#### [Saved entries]
☆ ☆ ☆ ☆ ☆

Ubiquinone biosynthesis in Pseudooctadecabacter jejudonensis

Class: Cofactor biosynthesis. Proteins placed by automatic annotation (unreviewed entries).

Member: 4-hydroxybenzoate polyprenyltransferase (EC 2.5.1.39). Genes: ubiA (PSJ8397_02809, A0A1Y5T264)
  all-trans-octaprenyl diphosphate + 4-hydroxybenzoate = 4-hydroxy-3-(all-trans-octaprenyl)benzoate + diphosphate [RHEA:27782]
Member: 2-methoxy-6-polyprenyl-1,4-benzoquinol methylase (EC 2.1.1.201); demethylmenaquinone methyltransferase (EC 2.1.1.163). Genes: ubiE (PSJ8397_01471, A0A1Y5S3Q9)
  a 2-methoxy-6-(all-trans-polyprenyl)benzene-1,4-diol + S-adenosyl-L-methionine = a 5-methoxy-2-methyl-3-(all-trans-polyprenyl)benzene-1,4-diol + S-adenosyl-L-homocysteine + H(+) [RHEA:28286]
  a 2-demethylmenaquinol + S-adenosyl-L-methionine = a menaquinol + S-adenosyl-L-homocysteine + H(+) [RHEA:42640]
Member: 3-demethylubiquinol 3-O-methyltransferase (EC 2.1.1.64); 2-polyprenyl-6-hydroxyphenol methylase (EC 2.1.1.222). Genes: ubiG (PSJ8397_01649, A0A1Y5SAY0)
  a 3-demethylubiquinol + S-adenosyl-L-methionine = a ubiquinol + S-adenosyl-L-homocysteine + H(+) [RHEA:44380]
  a 3-(all-trans-polyprenyl)benzene-1,2-diol + S-adenosyl-L-methionine = a 2-methoxy-6-(all-trans-polyprenyl)phenol + S-adenosyl-L-homocysteine + H(+) [RHEA:31411]
Other members. Genes: ubiB_1 (PSJ8397_01472, A0A1Y5S5C3), ubiF (PSJ8397_01794, A0A1Y5S9Y5), ubiI (PSJ8397_01941, A0A1Y5SF23)
Ubiquinone biosynthesis in Celeribacter halophilus

Class: Cofactor biosynthesis. Proteins placed by automatic annotation (unreviewed entries).

Member: 4-hydroxybenzoate polyprenyltransferase (EC 2.5.1.39). Genes: ubiA (SAMN04488138_11257, A0A1I3URQ5)
  all-trans-octaprenyl diphosphate + 4-hydroxybenzoate = 4-hydroxy-3-(all-trans-octaprenyl)benzoate + diphosphate [RHEA:27782]
Member: 2-methoxy-6-polyprenyl-1,4-benzoquinol methylase (EC 2.1.1.201); demethylmenaquinone methyltransferase (EC 2.1.1.163). Genes: ubiE (SAMN04488138_10992, A0A1I3TT42)
  a 2-methoxy-6-(all-trans-polyprenyl)benzene-1,4-diol + S-adenosyl-L-methionine = a 5-methoxy-2-methyl-3-(all-trans-polyprenyl)benzene-1,4-diol + S-adenosyl-L-homocysteine + H(+) [RHEA:28286]
  a 2-demethylmenaquinol + S-adenosyl-L-methionine = a menaquinol + S-adenosyl-L-homocysteine + H(+) [RHEA:42640]
Member: 3-demethylubiquinol 3-O-methyltransferase (EC 2.1.1.64); 2-polyprenyl-6-hydroxyphenol methylase (EC 2.1.1.222). Genes: ubiG (SAMN04488138_12219, A0A1I3W9T0)
  a 3-demethylubiquinol + S-adenosyl-L-methionine = a ubiquinol + S-adenosyl-L-homocysteine + H(+) [RHEA:44380]
  a 3-(all-trans-polyprenyl)benzene-1,2-diol + S-adenosyl-L-methionine = a 2-methoxy-6-(all-trans-polyprenyl)phenol + S-adenosyl-L-homocysteine + H(+) [RHEA:31411]
Other members. Genes: SAMN04488138_107165 (A0A1I3T034), SAMN04488138_10991 (A0A1I3TT37), SAMN04488138_11928 (A0A1I3W048)
Organism: Amphritea atlantica. Proteins placed by automatic annotation (unreviewed entries).

Member: chorismate lyase (EC 4.1.3.40). Genes: ubiC (SAMN03080615_00674, A0A1H9E449)
  chorismate = 4-hydroxybenzoate + pyruvate [RHEA:16505]
Member: 4-hydroxybenzoate polyprenyltransferase (EC 2.5.1.39). Genes: ubiA (SAMN03080615_00675, A0A1H9E590)
  all-trans-octaprenyl diphosphate + 4-hydroxybenzoate = 4-hydroxy-3-(all-trans-octaprenyl)benzoate + diphosphate [RHEA:27782]
Member: 2-methoxy-6-polyprenyl-1,4-benzoquinol methylase (EC 2.1.1.201); demethylmenaquinone methyltransferase (EC 2.1.1.163). Genes: ubiE (SAMN03080615_01041, A0A1H9ERQ2)
  a 2-methoxy-6-(all-trans-polyprenyl)benzene-1,4-diol + S-adenosyl-L-methionine = a 5-methoxy-2-methyl-3-(all-trans-polyprenyl)benzene-1,4-diol + S-adenosyl-L-homocysteine + H(+) [RHEA:28286]
  a 2-demethylmenaquinol + S-adenosyl-L-methionine = a menaquinol + S-adenosyl-L-homocysteine + H(+) [RHEA:42640]
Member: 4-hydroxy-3-polyprenylbenzoate decarboxylase (EC 4.1.1.98). Genes: ubiD (SAMN03080615_01015, A0A1H9EPW9)
  a 4-hydroxy-3-(all-trans-polyprenyl)benzoate + H(+) = a 2-(all-trans-polyprenyl)phenol + CO2 [RHEA:41680]
Member: 3-demethylubiquinol 3-O-methyltransferase (EC 2.1.1.64); 2-polyprenyl-6-hydroxyphenol methylase (EC 2.1.1.222). Genes: ubiG (SAMN03080615_02947, A0A1H9JDP3)
  a 3-demethylubiquinol + S-adenosyl-L-methionine = a ubiquinol + S-adenosyl-L-homocysteine + H(+) [RHEA:44380]
  a 3-(all-trans-polyprenyl)benzene-1,2-diol + S-adenosyl-L-methionine = a 2-methoxy-6-(all-trans-polyprenyl)phenol + S-adenosyl-L-homocysteine + H(+) [RHEA:31411]
Other members. Genes: ubiB (SAMN03080615_00655, A0A1H9E2N2), ubiK (SAMN03080615_00963, A0A1H9ENF5), ubiJ (SAMN03080615_01040, A0A1H9ERP8), SAMN03080615_02697 (A0A1H9IQI6), SAMN03080615_03311 (A0A1H9K2P7), SAMN03080615_03312 (A0A1H9K399), SAMN03080615_03972 (A0A1H9LI62)

Pathway: ubiquinone biosynthesis (cofactor biosynthesis) in Amphritea atlantica.
EMBL GEMs Aquiflexum balticum DSM 16537: Fatty Acid Metabolism
Organism: Aquiflexum balticum DSM 16537
4 reactions.
The model file names no subsystems; reactions are grouped by the subsystem or pathway that their identifiers have in BiGG, VMH, KEGG or MetaCyc.

- H2O + Phosphatidylethanolamine (dihexadecanoyl, n-C16:0) -> 2-Acyl-sn-glycero-3-phosphoethanolamine (n-C16:0) + H+ + Hexadecanoate (n-C16:0) in the cytosol. PLIPA1E160 (EC 3.1.1.32), no gene assigned.
- H2O + Phosphatidylethanolamine (dioctadecanoyl, n-C18:0) -> 2-Acyl-sn-glycero-3-phosphoethanolamine (n-C18:0) + H+ + Octadecanoate (n-C18:0) in the cytosol. PLIPA1E180 (EC 3.1.1.32), no gene assigned.
- ATP + 9 CoA + 8 FAD + 8 H2O + 8 NAD+ + Octadecanoate (n-C18:0) -> 9 Acetyl-CoA + AMP + 8 FADH2 + 8 H+ + 8 NADH + Diphosphate in the cytosol. Fatty acid oxidation (octadecanoate), no gene assigned.
- 3 H+ + Malonyl-CoA + 2 NADPH + Octadecanoate (n-C18:0) -> CO2 + CoA + H2O + 2 NADP+ + Arachidic acid in the cytosol. FAS200, no gene assigned.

☆ ☆ ☆ ☆ ☆

#### [Aim of the exercise]
Only those lines of the entries above that run from the line containing "Member: chorismate lyase" to the line containing "ubiE (SAMN03080615_01041, A0A1H9ERQ2)", both included, should be transcribed exactly.

#### [Written solution]
Member: chorismate lyase (EC 4.1.3.40). Genes: ubiC (SAMN03080615_00674, A0A1H9E449)
  chorismate = 4-hydroxybenzoate + pyruvate [RHEA:16505]
Member: 4-hydroxybenzoate polyprenyltransferase (EC 2.5.1.39). Genes: ubiA (SAMN03080615_00675, A0A1H9E590)
  all-trans-octaprenyl diphosphate + 4-hydroxybenzoate = 4-hydroxy-3-(all-trans-octaprenyl)benzoate + diphosphate [RHEA:27782]
Member: 2-methoxy-6-polyprenyl-1,4-benzoquinol methylase (EC 2.1.1.201); demethylmenaquinone methyltransferase (EC 2.1.1.163). Genes: ubiE (SAMN03080615_01041, A0A1H9ERQ2)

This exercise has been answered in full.